A downturn in 2020 is now almost a given in Australia, with the coronavirus making it fairly certain that we’ll see some economic slow-down.
At a time when many Australians are tightening their belts, it may surprise you to learn that the last thing you should do is cut your marketing off at the knees.
It might seem counter-intuitive, but research shows that businesses which cut their marketing budgets during an economic downturn actually do worse, both in the short-term and the long-term. McGraw-Hill Research analysed 600 B2B companies and found that those who maintained or increased advertising grew significantly … both during the recession and the following three years. The result was sales growth of companies that advertised aggressively came out at 275% over those that didn’t.
Advertising and marketing are staples in any business—that’s how people learn about your brand, after all, and this doesn’t change just because the economy is crippled. In fact, maintaining, or even increasing, ad spend in a weaker economy leads to increased sales and market share, both during the recession and afterwards. This is due to:
- Less competition in the ad space
- Projecting an image of corporate stability
- Lower cost of ads due to a “buyer’s market”
- Increased “share of mind” in the consumer consciousness
In other words, when the going gets tough, the tough keep marketing.
So we’ve devised four tips to help you build a downturn-proof marketing strategy to see you through the next few months.
1. Agile marketing: adapt or die
Declared the black swan of 2020 by Sequoia Capital, the biggest venture capital firm in the Silicon Valley, the coronavirus is now affecting 60 percent of Australian businesses, many which are still recovering from the effects of fire, flood and drought.

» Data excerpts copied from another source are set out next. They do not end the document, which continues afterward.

Organism: Deinococcus cavernae. Proteins placed by automatic annotation (unreviewed entries).

Sub-pathway: L-glutamate 5-semialdehyde from L-glutamate
Step 1 of 2: glutamate 5-kinase (EC 2.7.2.11). Genes: proB (D3875_18105, A0A418VAM7)
  L-glutamate + ATP = L-glutamyl 5-phosphate + ADP [RHEA:14877]
Step 2 of 2: glutamate-5-semialdehyde dehydrogenase (EC 1.2.1.41). Genes: proA (D3875_18100, A0A418VCY6)
  L-glutamate 5-semialdehyde + phosphate + NADP(+) = L-glutamyl 5-phosphate + NADPH + H(+) [RHEA:19541]

Sub-pathway: L-proline from L-glutamate 5-semialdehyde
Step 1 of 1: pyrroline-5-carboxylate reductase (EC 1.5.1.2). Genes: proC (D3875_17940, A0A418VAQ9)
  L-proline + NAD(+) = (S)-1-pyrroline-5-carboxylate + NADH + 2 H(+) [RHEA:14105]
  L-proline + NADP(+) = (S)-1-pyrroline-5-carboxylate + NADPH + 2 H(+) [RHEA:14109]

Pathway: L-proline biosynthesis (amino-acid biosynthesis) in Deinococcus cavernae.
L-proline biosynthesis in Vibrio ishigakensis

Class: Amino-acid biosynthesis. Proteins placed by automatic annotation (unreviewed entries).

Sub-pathway: L-glutamate 5-semialdehyde from L-glutamate
Step 1 of 2: glutamate 5-kinase (EC 2.7.2.11). Genes: proB (JCM19231_2371, A0A0B8NYF2)
  L-glutamate + ATP = L-glutamyl 5-phosphate + ADP [RHEA:14877]
Step 2 of 2: glutamate-5-semialdehyde dehydrogenase (EC 1.2.1.41). Genes: proA (JCM19231_2370, A0A0B8NXE9)
  L-glutamate 5-semialdehyde + phosphate + NADP(+) = L-glutamyl 5-phosphate + NADPH + H(+) [RHEA:19541]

This is a make-or-break moment for marketing teams. The businesses which adapt most effectively to the current crisis and ensuing economic fallout will be the ones to survive. As Sequoia writes, based on their own five decades of experience, “nobody ever regrets making fast and decisive adjustments to changing circumstances”.
We’re already seeing this quick-thinking marketing at play in China, where quarantine laws have been in effect for weeks. Successful B2C brands are catering to these conditions with livestream events on Chinese TikTok and 360-degree interior views of new cars.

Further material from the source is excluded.